От таких мыслей Егора Павловича бросило в дрожь. Он уже было вознамерился просто-напросто сбежать, чтобы не выставлять себя на посмешище, но тут послышались шаги и в гостиную вошла Ирина Александровна с подносом, на котором стояло все необходимое для чаепития и вазочка из плетеной лозы, наполненная сухариками.
– Извините, что так скромно, – она была смущена до крайности. – Меня долго не было…
– Бога ради! – воскликнул старик и бросился ей помогать. – Я не голоден. А вот крепкий горячий чай – в самый раз.
– Между прочим, индийский, – приободрилась Ирина Александровна. – Из старых запасов.
– Обожаю индийский, – с горячностью сказал старик. – Особенно из старых запасов.
И они вдруг без особой причины весело рассмеялись.
Первую чашку Егор Павлович выпил быстро – его все еще не оставляла мысль поскорее унести ноги, чтобы не встретиться с Велиховым. Но Ирина Александровна будто подслушала его мысли, и когда он мучительно подыскивал нужные для прощания слова, она тихо и с горечью в голосе сказала:
– Через неделю будет ровно год как помер мой муж…
Старик оцепенел. Он готов был услышать все, что угодно, только не это. И теперь Егор Павлович наконец понял, по какой причине жена известного артиста стала торговать на Подкове и почему ее никто не навещал в больнице. В свое время он познакомился с многими торговцами-лоточниками и знал, что среди них были в прошлом известные и уважаемые люди; неподалеку от его места открыл палатку даже генерал, потерявшей в какой-то необъявленной войне руку. И если ему, человеку простому, оказалось весьма непросто освоиться с новым статусом, то каково было им? Приученный таежным одиночеством к созерцательному состоянию души, старик ловил их затравленные взгляды и от этого ему становилось не по себе. Конечно, в конце концов многие привыкли к новым житейским реалиям, но тайная, глубоко упрятанная ущербность мучила этих людей денно и нощно, иногда приводя к трагическому финалу.

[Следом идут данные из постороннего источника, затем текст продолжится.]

Organism: Sphingobacterium siyangense. Proteins placed by automatic annotation (unreviewed entries).

Sub-pathway: 7,8-dihydrofolate from 2-amino-4-hydroxy-6-hydroxymethyl-7,8-dihydropteridine diphosphate and 4-aminobenzoate
Step 1 of 2: dihydropteroate synthase (EC 2.5.1.15). Genes: BCY89_21105 (A0A420G711)
  (7,8-dihydropterin-6-yl)methyl diphosphate + 4-aminobenzoate = 7,8-dihydropteroate + diphosphate [RHEA:19949]

Sub-pathway: 5,6,7,8-tetrahydrofolate from 7,8-dihydrofolate
Step 1 of 1: dihydrofolate reductase (EC 1.5.1.3). Genes: BCY89_12665 (A0A420FJG9)
  (6S)-5,6,7,8-tetrahydrofolate + NADP(+) = 7,8-dihydrofolate + NADPH + H(+) [RHEA:15009]

Not placed at a step:
Other members. Genes: BCY89_09725 (A0A420FQP1)

Pathway: tetrahydrofolate biosynthesis (cofactor biosynthesis) in Sphingobacterium siyangense.
Tetrahydrofolate biosynthesis in Ureibacillus manganicus DSM 26584

Class: Cofactor biosynthesis. Proteins placed by automatic annotation (unreviewed entries).

Sub-pathway: 2-amino-4-hydroxy-6-hydroxymethyl-7,8-dihydropteridine diphosphate from 7,8-dihydroneopterin triphosphate
Step 3 of 4: dihydroneopterin aldolase (EC 4.1.2.25). Genes: CD29_19990 (A0A0A3HQJ7)
  7,8-dihydroneopterin = 6-hydroxymethyl-7,8-dihydropterin + glycolaldehyde [RHEA:10540]
Step 4 of 4: 2-amino-4-hydroxy-6-hydroxymethyldihydropteridine diphosphokinase (EC 2.7.6.3). Genes: CD29_19995 (A0A0A3HLQ4)
  6-hydroxymethyl-7,8-dihydropterin + ATP = (7,8-dihydropterin-6-yl)methyl diphosphate + AMP + H(+) [RHEA:11412]

Sub-pathway: 7,8-dihydrofolate from 2-amino-4-hydroxy-6-hydroxymethyl-7,8-dihydropteridine diphosphate and 4-aminobenzoate
Step 1 of 2: dihydropteroate synthase (EC 2.5.1.15). Genes: CD29_19985 (A0A0A3HMA6)
  (7,8-dihydropterin-6-yl)methyl diphosphate + 4-aminobenzoate = 7,8-dihydropteroate + diphosphate [RHEA:19949]

Sub-pathway: 5,6,7,8-tetrahydrofolate from 7,8-dihydrofolate
Step 1 of 1: dihydrofolate reductase (EC 1.5.1.3). Genes: CD29_09500 (A0A0A3I2G2)
  (6S)-5,6,7,8-tetrahydrofolate + NADP(+) = 7,8-dihydrofolate + NADPH + H(+) [RHEA:15009]
Organism: Phytoactinopolyspora halophila. Proteins placed by automatic annotation (unreviewed entries).

Sub-pathway: 2-amino-4-hydroxy-6-hydroxymethyl-7,8-dihydropteridine diphosphate from 7,8-dihydroneopterin triphosphate
Step 3 of 4: dihydroneopterin aldolase (EC 4.1.2.25). Genes: folB (DPM12_04690, A0A329R0K3)
  7,8-dihydroneopterin = 6-hydroxymethyl-7,8-dihydropterin + glycolaldehyde [RHEA:10540]
Step 4 of 4: 2-amino-4-hydroxy-6-hydroxymethyldihydropteridine diphosphokinase (EC 2.7.6.3). Genes: folK (DPM12_04695, A0A329R1R4)
  6-hydroxymethyl-7,8-dihydropterin + ATP = (7,8-dihydropterin-6-yl)methyl diphosphate + AMP + H(+) [RHEA:11412]

Sub-pathway: 7,8-dihydrofolate from 2-amino-4-hydroxy-6-hydroxymethyl-7,8-dihydropteridine diphosphate and 4-aminobenzoate
Step 1 of 2: dihydropteroate synthase (EC 2.5.1.15). Genes: folP (DPM12_04685, A0A329R0H8)
  (7,8-dihydropterin-6-yl)methyl diphosphate + 4-aminobenzoate = 7,8-dihydropteroate + diphosphate [RHEA:19949]

Sub-pathway: 5,6,7,8-tetrahydrofolate from 7,8-dihydrofolate
Step 1 of 1: dihydrofolate reductase (EC 1.5.1.3). Genes: DPM12_07220 (A0A329QVF8)
  (6S)-5,6,7,8-tetrahydrofolate + NADP(+) = 7,8-dihydrofolate + NADPH + H(+) [RHEA:15009]

Not placed at a step:
Other members. Genes: folP (DPM12_10195, A0A329QVV0)

Pathway: tetrahydrofolate biosynthesis (cofactor biosynthesis) in Phytoactinopolyspora halophila.
Tetrahydrofolate biosynthesis in Sphingobacterium athyrii

Class: Cofactor biosynthesis. Proteins placed by automatic annotation (unreviewed entries).

Sub-pathway: 7,8-dihydrofolate from 2-amino-4-hydroxy-6-hydroxymethyl-7,8-dihydropteridine diphosphate and 4-aminobenzoate
Step 1 of 2: dihydropteroate synthase (EC 2.5.1.15). Genes: folP (DCO56_24535, A0A363NN00)
  (7,8-dihydropterin-6-yl)methyl diphosphate + 4-aminobenzoate = 7,8-dihydropteroate + diphosphate [RHEA:19949]

Sub-pathway: 5,6,7,8-tetrahydrofolate from 7,8-dihydrofolate
Step 1 of 1: dihydrofolate reductase (EC 1.5.1.3). Genes: DCO56_25515 (A0A363NLR5)
  (6S)-5,6,7,8-tetrahydrofolate + NADP(+) = 7,8-dihydrofolate + NADPH + H(+) [RHEA:15009]

Not placed at a step:
Other members. Genes: folK (DCO56_06590, A0A363NV86)
Organism: Acer truncatum
Source: MapMan bin assignment (PLAZA 5.0)

Genes assigned to this bin (1):
- Atru.BG.273.p

MapMan bin: Protein modification > glycosylation > N-linked glycosylation > dolichol-phosphate-linked oligosaccharide precursor assembly > alpha-1,2-mannosyltransferase (ALG11)
Identifier: 18.1.1.4.5
Parent terms: is a Protein modification > glycosylation > N-linked glycosylation > dolichol-phosphate-linked oligosaccharide precursor assembly
# Other glycan degradation - Enterobacter sp. FY-07
KEGG pathway enf00511
Organism: Enterobacter sp. FY-07 (Prokaryotes > Bacteria > Enterobacteria > Enterobacter)
Class: Metabolism > Glycan biosynthesis and metabolism

Genes:
  lacZ (AKI40_3865): Beta-galactosidase 2 [K01190; EC 3.2.1.23]
  AKI40_2153: Chitobiase -beta-n acetylhexosaminidase [K12373; EC 3.2.1.52]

– Я… – старик запнулся. – Я вам… глубоко сочувствую.
Ему было очень неловко. Он вдруг почувствовал себя виноватым, хотя не мог понять почему.
– Благодарю… – Ирина Александровна героическим усилием сдержала слезы. – Верю. Вам я отчего-то верю, – подчеркнула она. – Другим – нет. Теперь уже нет… – женщина тряхнула головой, будто прогоняя навязчивые видения, и продолжила: – У мужа было много друзей… так называемых друзей, но когда он помер, некому было гроб вынести. Я уже не говорю о том, что мне никто из них даже копейки не занял на похороны.
Спасибо соседям, которые скинулись на катафалк и выкопали могилу.
Старику от ее горьких слов стало так скверно, что пожалуй впервые в жизни он ощутил боль в сердце.
Они пили чай долго и обстоятельно – так, как это умеют только русские. Разговор шел в общем-то пустой, ни о чем. Между ними вдруг встала тень Велихова, и ни Ирина Александровна, ни Егор Павлович не решались какой-нибудь стороной затронуть свои житейские проблемы, а в особенности все то, что касалось сугубо личного…
Домой старик шел со странным чувством. Впервые за долгие годы в обществе Ирины Александровны он как-то расслабился, размяк, оттаял душой. И в то же время где-то внутри торчала неприятная заноза, сущность которой Егор Павлович так до конца осознать и не смог.
Ночь он провел почти без сна. Прошлое снова властно вторглось в его мысли, растормошив долго дремавшую память…
Отступление 2. Зона Сиблага, 1948 год Путь через перевал оказался труднее, чем предполагал Егорша. Ни тропинок, ни тем более дорог в горах не было. Склоны, густо поросшие деревьями, скрывали каменные россыпи, по которым могли ходить разве что горные бараны. Подростку еще никогда не приходилось взбираться на скалы, и когда случалось, что прохудившаяся подошва старых сапог соскальзывала с уступа, ему хотелось зажмуриться и закричать от страха… а затем разжать руки и лететь, парить над тайгой, словно птица. Опомнившись, Егорша пугался еще больше и, яростно стиснув зубы, визжал в точности как тот осиротевший детеныш рыси, которого он нашел в дупле сосны. Вжимаясь всем телом в скальную породу, он старался быстрее пройти коварный уступ, тем более, что впереди уже нетерпеливо ждал верный Лешак. Пес оказался гораздо проворней, нежели Егорша, и преодолевал подъем с уверенностью, которой трудно было ждать от таежно-равнинного аборигена.